Bordering the Black Sea in Southeastern Europe, Romania offers visitors a variety of beautiful and dramatic landscapes concentrated in a relatively small land area, including modern cities and medieval villages, sweeping mountain vistas, broad plains and sandy beaches. Romania may also be one of the more attractive investment destinations in emerging Europe today, but its political environment has been characterised by some power struggles as dramatic as its scenic views. The most recent political turbulence in Romania provides an example of how politics and power struggles can thwart economic progress, but now that some of the political uncertainty has been removed, I believe Romania should be able to move forward in a productive way.

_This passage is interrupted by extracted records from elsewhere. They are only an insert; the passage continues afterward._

Set: BRD-K10846167_N-((1H-naphtho[2,3-d]imidazol-2-yl)methyl)-2-morpholino-9-(thiophen-3-yl)-9H-purin-6-amine_HCC515_6.0_h_10.0_um
Species: Homo sapiens
Database: Harmonizome dataset LINCS L1000 CMAP Signatures of Differentially Expressed Genes for Small Molecules
Set type: small molecule perturbation
Association: gene-small molecule associations by differential expression of gene following small molecule perturbation
Measurement: gene expression by L1000 assay

Increased expression (109):
- ALOX5AP (arachidonate 5-lipoxygenase activating protein)
- EFEMP1 (EGF-like fibulin extracellular matrix protein 1)
- ERAP1 (endoplasmic reticulum aminopeptidase 1)
- CD36 (CD36 molecule (CD36 blood group))
- HPGD (15-hydroxyprostaglandin dehydrogenase)
- ID2 (inhibitor of DNA binding 2)
- THY1 (Thy-1 cell surface antigen)
- JAG1 (jagged canonical Notch ligand 1)
- COL1A2 (collagen type I alpha 2 chain)
- ISG15 (ISG15 ubiquitin like modifier)
- IFITM1 (interferon induced transmembrane protein 1)
- H2AC6 (H2A clustered histone 6)
- FABP4 (fatty acid binding protein 4)
- TCIRG1 (T cell immune regulator 1, ATPase H+ transporting V0 subunit a3)
- 1060P11.3
- CD163 (CD163 molecule)
- LPL (lipoprotein lipase)
- CD14 (CD14 molecule)
- ALOX5 (arachidonate 5-lipoxygenase)
- ADAM9 (ADAM metallopeptidase domain 9)
- GNA15 (G protein subunit alpha 15)
- EGR1 (early growth response 1)
- ATF3 (activating transcription factor 3)
- KRT6A (keratin 6A)
- MME (membrane metalloendopeptidase)
- S100A8 (S100 calcium binding protein A8)
- RNASE1 (ribonuclease A family member 1, pancreatic)
- IL7R (interleukin 7 receptor)
- SELENOP (selenoprotein P)
- KRT4 (keratin 4)
- CD24 (CD24 molecule)
- SSBP2 (single stranded DNA binding protein 2)
- H2BC8 (H2B clustered histone 8)
- EPHX1 (epoxide hydrolase 1)
- POSTN (periostin)
- TNFSF10 (TNF superfamily member 10)
- SLC6A8 (solute carrier family 6 member 8)
- FOSB (FosB proto-oncogene, AP-1 transcription factor subunit)
- MALL (mal, T cell differentiation protein like)
- PTP4A3 (protein tyrosine phosphatase 4A3)
- MT1M (metallothionein 1M)
- CD47 (CD47 molecule)
- PLA2G2A (phospholipase A2 group IIA)
- TCL1A (TCL1 family AKT coactivator A)
- SDC1 (syndecan 1)
- NRP1 (neuropilin 1)
- FBLN1 (fibulin 1)
- CLIC5 (CLIC family member 5)
- CDH1 (cadherin 1)
- CD9 (CD9 molecule)
- HES1 (hes family bHLH transcription factor 1)
- LPAR6 (lysophosphatidic acid receptor 6)
- MAOA (monoamine oxidase A)
- SERPINF1 (serpin family F member 1)
- TMEM230 (transmembrane protein 230)
- IGFBP3 (insulin like growth factor binding protein 3)
- DCN (decorin)
- GUK1 (guanylate kinase 1)
- RARRES2 (retinoic acid receptor responder 2)
- GADD45B (growth arrest and DNA damage inducible beta)
- GPX3 (glutathione peroxidase 3)
- XIST (X inactive specific transcript)
- AEBP1 (AE binding protein 1)
- CD177 (CD177 molecule)
- CEACAM6 (CEA cell adhesion molecule 6)
- KRT5 (keratin 5)
- MMP7 (matrix metallopeptidase 7)
- SFN (stratifin)
- COL3A1 (collagen type III alpha 1 chain)
- CD59 (CD59 molecule (CD59 blood group))
- TUSC3 (tumor suppressor candidate 3)
- CEACAM1 (CEA cell adhesion molecule 1)
- RUBCNL (rubicon like autophagy enhancer)
- CRABP2 (cellular retinoic acid binding protein 2)
- CXCL2 (C-X-C motif chemokine ligand 2)
- CYBB (cytochrome b-245 beta chain)
- PLAT (plasminogen activator, tissue type)
- EIF5A (eukaryotic translation initiation factor 5A)
- LTB (lymphotoxin beta)
- COXFA4L2 (cytochrome c oxidase hypoxia associated subunit FA4L2)
- TMEM176B (transmembrane protein 176B)
- PLBD1 (phospholipase B domain containing 1)
- IFI6 (interferon alpha inducible protein 6)
- TMSB15B (thymosin beta 15B)
- F13A1 (coagulation factor XIII A chain)
- TAX1BP3 (Tax1 binding protein 3)
- FOS (Fos proto-oncogene, AP-1 transcription factor subunit)
- S100A9 (S100 calcium binding protein A9)
- VSIG4 (V-set and immunoglobulin domain containing 4)
- HLA-DQA1 (major histocompatibility complex, class II, DQ alpha 1)
- IFT57 (intraflagellar transport 57)
- MMP9 (matrix metallopeptidase 9)
- FST (follistatin)
- RNASE6 (ribonuclease A family member 6)
- ALDH3A2 (aldehyde dehydrogenase 3 family member A2)
- GNG10 (G protein subunit gamma 10)
- KRT13 (keratin 13)
- CSTA (cystatin A)
- CD48 (CD48 molecule)
- NPR3 (natriuretic peptide receptor 3)
- CHI3L1 (chitinase 3 like 1)
- IL13RA2 (interleukin 13 receptor subunit alpha 2)
- CLDN3 (claudin 3)
- NUPR1 (nuclear protein 1, transcriptional regulator)
- PCOLCE2 (procollagen C-endopeptidase enhancer 2)
- H2BC21 (H2B clustered histone 21)
- ME1 (malic enzyme 1)
- CTSZ (cathepsin Z)
- VEGFA (vascular endothelial growth factor A)

Decreased expression (181):
TBP, RBM12, RPL38, PLAGL2, SACS, SYNJ2, IMP3, ZNF281, BAG3, NRIP1, MSH6, KYNU, AURKA, TRIM32, ELF1, BLMH, ASXL2, CRKL, TEX10, DUSP4, FOSL1, JPT1, USP22, RAE1, TOB2,
ARHGEF2, ZNF267, MEPCE, PIK3R1, RTF1, CDC25A, MTF2, TIPARP, TLE1, TP53BP2, HSPA2, KIFBP, SLC20A1, RGS2, SNRK, USP1, NFE2L2, GRWD1, PPP2R1B, ZNF189, RBM15, CCNF, DNAJA1, SGK1, FASTKD5,
SCAF8, SLC38A2, ARID4B, CANT1, TFF1, KDM5B, FRAT2, GLDC, DEFB1, KPNA2, CDKN1B, DNTTIP2, CHSY1, ZNF217, SLC38A1, CCNA2, PLK4, WAC, NRBF2, NET1, MRPS7, SEC24B, KEAP1, PSMD12, H2AX,
ENC1, NPAT, CLPX, MAPK6, CITED2, EHD1, SYNCRIP, JMJD6, WEE1, JADE2, RPL27A, YTHDF3, ALKBH1, XBP1, DBF4, CEBPZ, DUSP6, ADNP, KIF2C, ZNF451, NCK1, SMG8, CSRP1, CDK7, TSC22D2,
MCL1, FBXO11, FAM222B, PPIF, OBI1, DDX28, RPS11, DNMT3B, SLC19A2, RIOX1, GOSR1, GTF2E1, CLDN10, ASF1A, FBXO34, ZBTB38, KIF5C, MED1, EIF4B, PLK2, GPATCH8, KDM2A, HSPH1, BAG5, CDCA4,
JMJD1C, TCN1, ZCCHC8, SIRT1, WNT5A, NOL11, SECISBP2L, PPM1D, CHST2, MRPS30, SUV39H1, IRS2, DNAJB1, TNPO1, PRRC2C, ADO, COIL, CPS1, LMO2, HOMER1, UTP3, RCOR1, AFG2B, RREB1, GEMIN4,
RANBP2, UMPS, WIPF2, NUP62, SLC30A1, RPP38, ZC3H4, NAV3, NUP85, GSPT2, NAT1, FADD, CNOT4, TFF3, BCOR, PIK3R3, BAZ1A, BEX1, VAV3, WAPL, NOTCH2NLA, RNF111, AFF1, DYRK1A, SLC7A1,
AHNAK, RRS1, PLK1, CHERP, EIF5, SMAD3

This summer, Prime Minister Victor Ponta and President Traian Basescu were locked in a battle for authority which caused Romania’s currency (the Leu) to fall to a record low against the Euro. This impeded the country’s efforts to sell debt, and undermined investor confidence. In July, the Parliament, led by Ponta’s coalition, the Social Liberal Union (USL), suspended Basescu from office and sought impeachment based on accusations of unconstitutional behaviour.
Mark Mobius in Romania
A referendum on the impeachment was invalidated in late August by Romania’s Constitutional Court, clearing the way for Basescu’s return to office, but the friction created some economic fallout which was exacerbated by the negative impact of the Eurozone crisis. Still, unlike some other parts of Europe, Romania doesn’t look to us to likely be falling into recession this year. According to IMF projections in August 2012, Romania’s 2012 GDP growth is estimated at around 1%, and is expected to improve to 3.0% in 2013.1
Public backlash against austerity measures is certainly not unique to Romania, and parliamentary elections scheduled in December 2012 could add another layer of uncertainty and volatility. However, political debates about reform and change in Romania are not new to us. These kinds of debates take place all over the world and in nearly every country. The good news is that Romania has been moving toward positive change and reform for some time, and going forward I think the long-term outlook for the economy is good.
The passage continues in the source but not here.